Elon Musk was nagged by lingering doubts and unexpected difficulties for his plan to take Tesla Inc. private, which led to his surprise announcement late Friday night that the electric-car maker would remain a public company, the Wall Street Journal reported Sunday.
Musk, Tesla’s chief executive, told the board of directors Thursday that he was no longer pursuing the deal, the Journal said.
While Musk believed he had enough funding available to go private, the buyout would have forced out some of his most supportive mutual-fund investors, potentially to be replaced by rival car-makers, the Journal reported, and it would likely have replaced small investors — many of whom were electric-car fanatics — with larger, institutional investors.
Musk told the Journal that it was unlikely Tesla would try — or be able — to go private in the future.
In an article that detailed how Musk’s go-private plan unraveled, the Journal said “Musk seemed to view such a complex corporate transaction as an engineering problem he could solve,” but eventually soured on the strings that would be attached to private investments.

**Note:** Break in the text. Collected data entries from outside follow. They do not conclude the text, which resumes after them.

Riboflavin biosynthesis, plants and bacteria, GTP => riboflavin/FMN/FAD (module M00125, complete in this genome):
1. GTP => 2,5-Diamino-6-(5-phospho-D-ribosylamino)pyrimidin-4(3H)-one. GTP + 4 H2O <=> Formate + 2,5-Diamino-6-(5-phospho-D-ribosylamino)pyrimidin-4(3H)-one + 2 Orthophosphate (R00425, EC 3.5.4.25). Catalysed by GTP cyclohydrolase II: ribA (FOB45_22575); 3,4-dihydroxy 2-butanone 4-phosphate synthase / GTP cyclohydrolase II: ribB (FOB45_22605).
2. 2,5-Diamino-6-(5-phospho-D-ribosylamino)pyrimidin-4(3H)-one => 5-Amino-6-(5'-phosphoribosylamino)uracil. 2,5-Diamino-6-(5-phospho-D-ribosylamino)pyrimidin-4(3H)-one + H2O <=> 5-Amino-6-(5'-phosphoribosylamino)uracil + Ammonia (R03459, EC 3.5.4.26). Catalysed by diaminohydroxyphosphoribosylaminopyrimidine deaminase / 5-amino-6-(5-phosphoribosylamino)uracil reductase: ribD (FOB45_22615).
3. 5-Amino-6-(5'-phosphoribosylamino)uracil => 5-Amino-6-(5'-phospho-D-ribitylamino)uracil. 5-Amino-6-(5'-phospho-D-ribitylamino)uracil + NADP+ <=> 5-Amino-6-(5'-phosphoribosylamino)uracil + NADPH + H+ (R03458, EC 1.1.1.193). Catalysed by diaminohydroxyphosphoribosylaminopyrimidine deaminase / 5-amino-6-(5-phosphoribosylamino)uracil reductase: ribD.
4. 5-Amino-6-(5'-phospho-D-ribitylamino)uracil => 5-Amino-6-(1-D-ribitylamino)uracil. 5-Amino-6-(5'-phospho-D-ribitylamino)uracil + H2O <=> 5-Amino-6-(1-D-ribitylamino)uracil + Orthophosphate (R07280, EC 3.1.3.104). Catalysed by FMN hydrolase / 5-amino-6-(5-phospho-D-ribitylamino)uracil phosphatase: FOB45_24395.
5. New starting compound: D-Ribulose 5-phosphate => L-3,4-Dihydroxybutan-2-one 4-phosphate. D-Ribulose 5-phosphate <=> L-3,4-Dihydroxybutan-2-one 4-phosphate + Formate (R07281, EC 4.1.99.12). Catalysed by 3,4-dihydroxy 2-butanone 4-phosphate synthase: ribB (FOB45_22500); 3,4-dihydroxy 2-butanone 4-phosphate synthase / GTP cyclohydrolase II: ribB.
6. 5-Amino-6-(1-D-ribitylamino)uracil + L-3,4-Dihydroxybutan-2-one 4-phosphate => 6,7-Dimethyl-8-(D-ribityl)lumazine. 5-Amino-6-(1-D-ribitylamino)uracil + L-3,4-Dihydroxybutan-2-one 4-phosphate <=> 6,7-Dimethyl-8-(D-ribityl)lumazine + 2 H2O + Orthophosphate (R04457, EC 2.5.1.78). Catalysed by 6,7-dimethyl-8-ribityllumazine synthase: ribE (FOB45_22600).
7. 6,7-Dimethyl-8-(D-ribityl)lumazine => Riboflavin. 2 6,7-Dimethyl-8-(D-ribityl)lumazine <=> Riboflavin + 5-Amino-6-(1-D-ribitylamino)uracil (R00066, EC 2.5.1.9). Catalysed by riboflavin synthase: FOB45_22610.
8. Riboflavin => FMN. ATP + Riboflavin <=> ADP + FMN (R00549, EC 2.7.1.26). Catalysed by riboflavin kinase / FMN adenylyltransferase: ribF (FOB45_21095).
9. FMN => FAD. ATP + FMN <=> Diphosphate + FAD (R00161, EC 2.7.7.2). Catalysed by riboflavin kinase / FMN adenylyltransferase: ribF.

Ubiquinone biosynthesis, prokaryotes, chorismate (+ polyprenyl-PP) => ubiquinol (module M00117, complete in this genome):
1. Chorismate <=> 4-Hydroxybenzoate. 4-Hydroxybenzoate + Pyruvate <=> Chorismate (R01302, EC 4.1.3.40). Catalysed by chorismate lyase: FOB45_26965.
2. 4-Hydroxybenzoate + all-trans-Polyprenyl diphosphate => 4-Hydroxy-3-polyprenylbenzoate. all-trans-Polyprenyl diphosphate + 4-Hydroxybenzoate <=> 4-Hydroxy-3-polyprenylbenzoate + Diphosphate (R05000, EC 2.5.1.39). Catalysed by 4-hydroxybenzoate polyprenyltransferase: FOB45_26960.
3. 4-Hydroxy-3-polyprenylbenzoate => 2-Polyprenylphenol. 2-Polyprenylphenol + CO2 <=> 4-Hydroxy-3-polyprenylbenzoate (R04985, EC 4.1.1.98). Catalysed by 4-hydroxy-3-polyprenylbenzoate decarboxylase: ubiD (FOB45_23520); flavin prenyltransferase: FOB45_22510.
4. 2-Polyprenylphenol => 2-Polyprenyl-6-hydroxyphenol. 2-Polyprenylphenol + NADPH + H+ + Oxygen <=> 2-Polyprenyl-6-hydroxyphenol + NADP+ + H2O (R08768, EC 1.14.13.240). Catalysed by 2-polyprenylphenol 6-hydroxylase: FOB45_23450.
5. 2-Polyprenyl-6-hydroxyphenol => 2-Polyprenyl-6-methoxyphenol. 2-Polyprenyl-6-hydroxyphenol + S-Adenosyl-L-methionine <=> 2-Polyprenyl-6-methoxyphenol + S-Adenosyl-L-homocysteine (R08769, EC 2.1.1.222). Catalysed by 2-polyprenyl-6-hydroxyphenyl methylase / 3-demethylubiquinone-9 3-methyltransferase: ubiG (FOB45_17735).
6. 2-Polyprenyl-6-methoxyphenol => 2-Methoxy-6-all-trans-polyprenyl-1,4-benzoquinol. 2-Polyprenyl-6-methoxyphenol + Oxygen <=> 2-Methoxy-6-all-trans-polyprenyl-1,4-benzoquinol + H2O (R12658, EC 1.14.13.-). Catalysed by 2-octaprenyl-6-methoxyphenol hydroxylase: ubiH (FOB45_23455).
7. 2-Methoxy-6-all-trans-polyprenyl-1,4-benzoquinol => 5-Methoxy-2-methyl-3-(all-trans-polyprenyl)benzene-1,4-diol. S-Adenosyl-L-methionine + 2-Methoxy-6-all-trans-polyprenyl-1,4-benzoquinol <=> S-Adenosyl-L-homocysteine + 5-Methoxy-2-methyl-3-(all-trans-polyprenyl)benzene-1,4-diol (R09737, EC 2.1.1.201). Catalysed by demethylmenaquinone methyltransferase / 2-methoxy-6-polyprenyl-1,4-benzoquinol methylase: ubiE (FOB45_21895).
8. 5-Methoxy-2-methyl-3-(all-trans-polyprenyl)benzene-1,4-diol => 3-Demethylubiquinol. 5-Methoxy-2-methyl-3-(all-trans-polyprenyl)benzene-1,4-diol + Reduced acceptor + Oxygen <=> 3-Demethylubiquinol + Acceptor + H2O (R12067, EC 1.14.99.60). Catalysed by 3-demethoxyubiquinol 3-hydroxylase: coq7 (FOB45_07230).
9. 3-Demethylubiquinol => Ubiquinol. S-Adenosyl-L-methionine + 3-Demethylubiquinol <=> S-Adenosyl-L-homocysteine + Ubiquinol (R12657, EC 2.1.1.64). Catalysed by 2-polyprenyl-6-hydroxyphenyl methylase / 3-demethylubiquinone-9 3-methyltransferase: ubiG.

Siroheme biosynthesis, glutamyl-tRNA => siroheme (module M00846, complete in this genome):
1. L-Glutamyl-tRNA(Glu) => (S)-4-Amino-5-oxopentanoate. Reaction R04109 (FOB45_08895), as in step 2 of module M00121.
2. (S)-4-Amino-5-oxopentanoate => 5-Aminolevulinate. Reaction R02272 (hemL, FOB45_24960), as in step 3 of module M00121.
3. 5-Aminolevulinate => Porphobilinogen. Reaction R00036 (hemB), as in step 4 of module M00121.
4. Porphobilinogen => Hydroxymethylbilane. Reaction R00084 (hemC), as in step 5 of module M00121.
5. Hydroxymethylbilane => Uroporphyrinogen III. Reaction R03165 (FOB45_24295), as in step 6 of module M00121.
6. Uroporphyrinogen III => Precorrin 2. 2 S-Adenosyl-L-methionine + Uroporphyrinogen III <=> 2 S-Adenosyl-L-homocysteine + Precorrin 2 (R03194, EC 2.1.1.107). Catalysed by uroporphyrin-III C-methyltransferase / precorrin-2 dehydrogenase / sirohydrochlorin ferrochelatase: cobA (FOB45_13755); uroporphyrin-III C-methyltransferase: cobA (FOB45_12010); uroporphyrin-III C-methyltransferase: FOB45_24290.
7. Precorrin 2 => Sirohydrochlorin. Precorrin 2 + NAD+ <=> Sirohydrochlorin + NADH + H+ (R03947, EC 1.3.1.76). Catalysed by uroporphyrin-III C-methyltransferase / precorrin-2 dehydrogenase / sirohydrochlorin ferrochelatase: cobA.
8. Sirohydrochlorin => Siroheme. Siroheme + 2 H+ <=> Fe2+ + Sirohydrochlorin (R02864, EC 4.99.1.4). Catalysed by uroporphyrin-III C-methyltransferase / precorrin-2 dehydrogenase / sirohydrochlorin ferrochelatase: cobA.

Tetrahydrofolate biosynthesis, GTP => THF (module M00126, complete in this genome):
1. GTP => Formamidopyrimidine nucleoside triphosphate. GTP + H2O <=> Formamidopyrimidine nucleoside triphosphate (R00428, EC 3.5.4.16). Catalysed by GTP cyclohydrolase IA: folE (FOB45_14850).
2. Formamidopyrimidine nucleoside triphosphate => 2,5-Diaminopyrimidine nucleoside triphosphate. Formamidopyrimidine nucleoside triphosphate + H2O <=> 2,5-Diaminopyrimidine nucleoside triphosphate + Formate (R05046, EC 3.5.4.16). Catalysed by GTP cyclohydrolase IA: folE.
3. 2,5-Diaminopyrimidine nucleoside triphosphate <=> 2,5-Diamino-6-(5'-triphosphoryl-3',4'-trihydroxy-2'-oxopentyl)-amino-4-oxopyrimidine (R05048, EC 3.5.4.16). Catalysed by GTP cyclohydrolase IA: folE.
4. 2,5-Diamino-6-(5'-triphosphoryl-3',4'-trihydroxy-2'-oxopentyl)-amino-4-oxopyrimidine => 7,8-Dihydroneopterin 3'-triphosphate. 7,8-Dihydroneopterin 3'-triphosphate + H2O <=> 2,5-Diamino-6-(5'-triphosphoryl-3',4'-trihydroxy-2'-oxopentyl)-amino-4-oxopyrimidine (R04639, EC 3.5.4.16). Catalysed by GTP cyclohydrolase IA: folE.
5. 7,8-Dihydroneopterin 3'-triphosphate => Dihydroneopterin phosphate. Reaction R04638. No gene of this genome is placed on this step.
6. Dihydroneopterin phosphate => 7,8-Dihydroneopterin. Reaction R04621. No gene of this genome is placed on this step.
* Alternative to steps 5-6: 7,8-Dihydroneopterin 3'-triphosphate => 7,8-Dihydroneopterin. 7,8-Dihydroneopterin 3'-triphosphate + 3 H2O <=> 7,8-Dihydroneopterin + 3 Orthophosphate (R04620, EC 3.1.3.1). Catalysed by alkaline phosphatase D: FOB45_20880.
7. 7,8-Dihydroneopterin => 6-(Hydroxymethyl)-7,8-dihydropterin. 7,8-Dihydroneopterin <=> Glycolaldehyde + 6-(Hydroxymethyl)-7,8-dihydropterin (R03504, EC 4.1.2.25). Catalysed by 7,8-dihydroneopterin aldolase/epimerase/oxygenase: folB (FOB45_07100).
8. 6-(Hydroxymethyl)-7,8-dihydropterin => 6-Hydroxymethyl-7,8-dihydropterin diphosphate. ATP + 6-(Hydroxymethyl)-7,8-dihydropterin <=> AMP + 6-Hydroxymethyl-7,8-dihydropterin diphosphate (R03503, EC 2.7.6.3). Catalysed by 2-amino-4-hydroxy-6-hydroxymethyldihydropteridine diphosphokinase: folK (FOB45_07105), folK (FOB45_22870).
9. From the product of step 7: 6-(Hydroxymethyl)-7,8-dihydropterin => Dihydropteroate. 6-(Hydroxymethyl)-7,8-dihydropterin + 4-Aminobenzoate <=> Dihydropteroate + H2O (R03066, EC 2.5.1.15). Catalysed by dihydropteroate synthase: folP (FOB45_22990).
10. From the product of step 8: 6-Hydroxymethyl-7,8-dihydropterin diphosphate => Dihydropteroate. 6-Hydroxymethyl-7,8-dihydropterin diphosphate + 4-Aminobenzoate <=> Diphosphate + Dihydropteroate (R03067, EC 2.5.1.15). Catalysed by dihydropteroate synthase: folP.
11. Dihydropteroate => Dihydrofolate. ATP + Dihydropteroate + L-Glutamate <=> ADP + Orthophosphate + Dihydrofolate (R02237, EC 6.3.2.12, 6.3.2.17). Catalysed by dihydrofolate synthase / folylpolyglutamate synthase: folC (FOB45_12315).
12. Dihydrofolate <=> Tetrahydrofolate. Tetrahydrofolate + NAD+ <=> Dihydrofolate + NADH + H+ (R00936, EC 1.5.1.3). Catalysed by dihydrofolate reductase: FOB45_08760. Alternatively: Tetrahydrofolate + NADP+ <=> Dihydrofolate + NADPH + H+ (R00939, EC 1.5.1.3). Catalysed by dihydrofolate reductase: FOB45_08760.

Tesla’s board, which was wary of the go-private plan to begin with, was apparently relieved when Musk scuttled it, with one board member saying “Woohoo,” the Journal reported.
Read the complete report: Public bravado, private doubts: Inside the unraveling of Elon Musk’s Tesla buyout
Musk is still reportedly under investigation by the Securities and Exchange Commission for possibly misleading investors about having “funding secured” to go private.
Tesla stock TSLA, +0.85% soared 11% to $379.57 on Aug. 7, the day Musk tweeted about his plan, but closed Friday at $322.82, down almost 6% over that period. The stock is up 3.7% year to date, compared to the S&P 500’s SPX, +0.62% 7.5% rise.